There was general consensus around the stadium, and on the forums afterward, that we’d been ‘unlucky’ not to get at least a draw.
There’s no question we played well. The effort was there, the application that will keep us up if anything will was on display from every player. The game felt as though it was fading into a draw, and we’d had the better chances to nick it in a good 20-minute second half spell. So, yes, the goal we conceded denied us anything for our endeavour and was tough to take, coming as it did from a nasty deflection. But were we unlucky? Do teams lose unluckily? Or, as I’d argue, does the best team almost always win?
Let’s define terms quickly. I’d say the best team is the one best at the game of football. Hopefully that’s not controversial. Football’s a game with a particular aim, though, and that aim isn’t to keep possession most, to work hardest, to put together the best attacks or the best passing moves. It’s got one aim; scoring more than your opponent. You do that by attacking and by defending. If a team controls the midfield, they don’t (or shouldn’t) do it as an end in and of itself – they do it because that’s how they’ve decided they can score the most goals and concede the fewest. Swansea City didn’t get promoted on the grounds of artistic merit last season. They did it by outscoring people. It was marvellous to see them beating the league leaders in a way newly promoted teams normally don’t, but it was the victory itself that made the performance marvellous. They scored the goal. They got the win. That’s why they deserved it. For no other reason.
This is a creeping trend in the game, this idea that you deserve it because you created chances (you didn’t take), you hit the woodwork a lot (without scoring), you missed a penalty (so practice penalties). None of these things, not chances, not near-misses, not penalties, actually matter. They show that you’re doing some of the right things, of course they do. (That’s why I took a lot of hope from Saturday’s game. To come as close to getting a draw as we did is very encouraging given the number of hopeless defeats we’ve had of late.) But they’re a step removed from the actual point of playing football.
You don’t get this in, for instance, board games. Nobody will say that player X “deserved” to beat player Y in chess because although he was beaten in 30 moves, his pawn control throughout was exemplary. You don’t walk away from tiddlywinks cursing your ill-luck. I love the variables football gives you, but there are so many, so much to count, that we sometimes forget what the most important variable – no, the only important variable – is. How many goals you scored.

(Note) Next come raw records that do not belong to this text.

pyruvate fermentation to opines
1. N-(D-1-carboxyethyl)-beta-alanine:NAD+ oxidoreductase (beta-alanine-forming) (rxn00655_c), EC 1.5.1.26
   H2O + NAD + beta-Alanopine <-> NADH + Pyruvate + H+ + beta-Alanine  (cytosol)
   Genes: 1579__SBML_DOTUSBML_DOT__peg_._136

Phenylalanine metabolism
1. acetaldehyde:NAD+ oxidoreductase (CoA-acetylating) (rxn00171_c), EC 1.2.1.10
   NAD + CoA + Acetaldehyde <-> NADH + Acetyl-CoA + H+  (cytosol)
   Genes: 1579__SBML_DOTUSBML_DOT__peg_._1795
2. L-phenylalanine carboxy-lyase (phenylethylamine-forming) (rxn00497_c), EC 4.1.1.28, 4.1.1.53
   L-Phenylalanine + H+ -> CO2 + Phenethylamine  (cytosol)
   Genes: 1579__SBML_DOTUSBML_DOT__peg_._321

Fatty Acid Degradation
1. Acetyl-CoA:acetyl-CoA C-acetyltransferase (rxn00178_c), EC 2.3.1.9
   2 Acetyl-CoA <-> CoA + Acetoacetyl-CoA  (cytosol)
   Genes: 1579__SBML_DOTUSBML_DOT__peg_._1613 or 1579__SBML_DOTUSBML_DOT__peg_._1613
2. primary_alcohol:NAD+ oxidoreductase (rxn05871_c), EC 1.1.1.1, 1.1.1.71
   NAD + 1-Alcohol <-> NADH + H+ + RCHO  (cytosol)
   Genes: 1579__SBML_DOTUSBML_DOT__peg_._1795 or 1579__SBML_DOTUSBML_DOT__peg_._344

L-proline biosynthesis II (from arginine)
1. L-Citrulline N5-carbamoyldihydrolase (rxn00465_c), EC 3.5.1.20
   H2O + 2 H+ + Citrulline <-> CO2 + NH3 + Ornithine  (cytosol)
   Genes: 1579__SBML_DOTUSBML_DOT__peg_._126 or 1579__SBML_DOTUSBML_DOT__peg_._308

poly(ribitol phosphate) wall teichoic acid biosynthesis I (B. subtilis)
1. UDP-N-acetyl-D-mannosamine:N-acetyl-beta-D-glucosaminyldiphosphoundecaprenol beta-1,4-N-acetylmannosaminyltransferase (rxn03852_c), EC 2.4.1.187
   UDP-N-acetyl-D-mannosamine + Undecaprenyl diphospho N-acetyl-glucosamine <-> UDP + N-Acetyl-beta-D-mannosaminyl-1,4-N-acetyl-D- glucosaminyldiphosphoundecaprenol  (cytosol)
   Genes: 1579__SBML_DOTUSBML_DOT__peg_._1836

Steroid biosynthesis
1. rxn07312 (rxn07312_c), EC 2.1.1.41
   S-Adenosyl-L-methionine + Cycloartenol <-> S-Adenosyl-homocysteine + H+ + 24-Methylenecycloartanol  (cytosol)
   Genes: 1579__SBML_DOTUSBML_DOT__peg_._135
2. S-Adenosyl-L-methionine:zymosterol C-methyltransferase (rxn03063_c), EC 2.1.1.41
   S-Adenosyl-L-methionine + Zymosterol <-> S-Adenosyl-homocysteine + H+ + Fecosterol  (cytosol)
   Genes: 1579__SBML_DOTUSBML_DOT__peg_._135

fructan biosynthesis
1. sucrose:sucrose 1'-beta-D-fructosyltransferase (rxn00012_c), EC 2.4.1.99
   2 Sucrose <-> D-Glucose + 1F-beta-D-Fructosylsucrose  (cytosol)
   Genes: 1579__SBML_DOTUSBML_DOT__peg_._1838

glycerol degradation I
1. glycerol transport in/out via diffusion reversible (rxn05581_c)
   Glycerol [cytosol] <-> Glycerol [extracellular]
   Genes: 1579__SBML_DOTUSBML_DOT__peg_._1318 or 1579__SBML_DOTUSBML_DOT__peg_._1745

citrate lyase activation
1. ATP:3'-dephospho-CoA 5-triphosphoribosyltransferase (rxn09320_c), EC 2.4.2.52, 2.7.8.25
   ATP + Dephospho-CoA <-> Adenine + 2'-(5''-triphosphoribosyl)-3'-dephospho-CoA  (cytosol)
   Genes: 1579__SBML_DOTUSBML_DOT__peg_._3

Clavulanic acid biosynthesis
1. rxn03762 (rxn03762_c), EC 2.5.1.66
   L-Arginine + Glyceraldehyde3-phosphate <-> Phosphate + H+ + L-N2-(2-Carboxyethyl)arginine  (cytosol)
   Genes: 1579__SBML_DOTUSBML_DOT__peg_._1178

Riboflavin metabolism
1. ATP:riboflavin 5'-phosphotransferase (rxn00392_c), EC 2.7.1.26
   ATP + Riboflavin <-> ADP + FMN + H+  (cytosol)
   Genes: 1579__SBML_DOTUSBML_DOT__peg_._479 and 1579__SBML_DOTUSBML_DOT__peg_._479
2. ATP:FMN adenylyltransferase (rxn00122_c), EC 2.7.7.2
   ATP + FMN -> PPi + FAD  (cytosol)
   Genes: 1579__SBML_DOTUSBML_DOT__peg_._479 and 1579__SBML_DOTUSBML_DOT__peg_._479

Synthesis and degradation of ketone bodies
1. acetyl-CoA:acetoacetyl-CoA C-acetyltransferase (thioester-hydrolysing, carboxymethyl-forming) (rxn01454_c), EC 2.3.3.10, 4.1.3.5
   H2O + Acetyl-CoA + Acetoacetyl-CoA -> CoA + H+ + HMG-CoA  (cytosol)
   Genes: 1579__SBML_DOTUSBML_DOT__peg_._1611

Ether lipid metabolism
1. rxn07261 (rxn07261_c), EC 2.7.8.1
   CMP + 2 H+ + Plasmenylethanolamine <-> CDPethanolamine + 1-Alkenyl-2-acylglycerol  (cytosol)
   Genes: 1579__SBML_DOTUSBML_DOT__peg_._42
2. CDPethanolamine:1-alkyl-2-acylglycerol ethanolaminephosphotransferase (rxn07100_c), EC 2.7.8.1
   CDPethanolamine + 1-Alkyl-2-acylglycerol <-> CMP + 2 H+ + 1-Alkyl-2-acylglycerophosphoethanolamine  (cytosol)
   Genes: 1579__SBML_DOTUSBML_DOT__peg_._42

There are perhaps one or two circumstances where it would be legitimate to curse. A clearly offside goal conceded in the sixth minute of stoppage time, maybe, or a handball on the line in the 120th. It takes mental gymnastics to come up with them, though, and even examples like these aren’t infallible – see Suarez v Ghana two years back. On one level a clearly unfair interception that denied Ghana the chance to be the first African World Cup semi-finalists. On closer inspection, a foul caught by the referee, punished with the appropriate sanction, arising from a dodgily-awarded free-kick and allowing Ghana a good chance to win it through a normal-time penalty, and then a chance to redeem themselves in a shoot-out. So apart from blatant cheating or an incredibly unusual officiating aberration (and no, Mark Hughes, a first-half incorrect decision building on another incorrect decision doesn’t count), I can’t find many circumstances where “unlucky” really comes into it.
Part of this is something that often irks me, the failure of football fans to realise that the goalkeeper is a legitimate member of the team. The keeper is often thought of as a sort of penalty-box roulette wheel. How often do you hear fans say “we’d have won if their keeper hadn’t played so well?” Compare and contrast this with less common phrases like “the only reason they won is because of their complete dominance in midfield” or “if their left-back hadn’t been significantly superior to our right-winger, I’m sure we’d only have lost by two”. On Saturday, Cardiff’s excellent goalkeeper David Marshall kept out both Sean Davis and Brett Pitman on potentially match-changing occasions. That’s not luck; that’s skill and expertise on the other side. There’s a solipsistic tendency to look only at one’s own team, so a missed chance must either be down to poor shooting or ill luck. Sometimes we have to say that the opposition deserved not to concede – and in this case deserved to build the platform on which they later triumphed.
Another absurdity that springs from this is the concept of “not deserving” to win a league or win a cup. I’ve even heard that Arsenal “don’t deserve” to be in the top 4, which is as artificial a criticism as the very concept of fourth place being some kind of trophy. (Who came fourth in 1972 – and did they deserve it? Anyone able to answer both questions without looking it up will win a wonderful prize.) This compounds the original failing – not being able to understand that if you play 38 games you almost certainly finish where you deserve – with a misunderstanding of a league system. They don’t just skip 4th and move straight on to 5th if only three teams look any good. Maybe they should, but they don’t.
I thought City played well at the weekend, the on-form Jon Stead and holding midfielder Kalifa Cisse in particular. I took a lot of encouragement from it. I think we’ll stay up if we have ten more games like that. But if we don’t, and we do go down, it won’t be due to bad luck. We remain the masters of our own destiny and only by facing up to that responsibility will we be able to survive.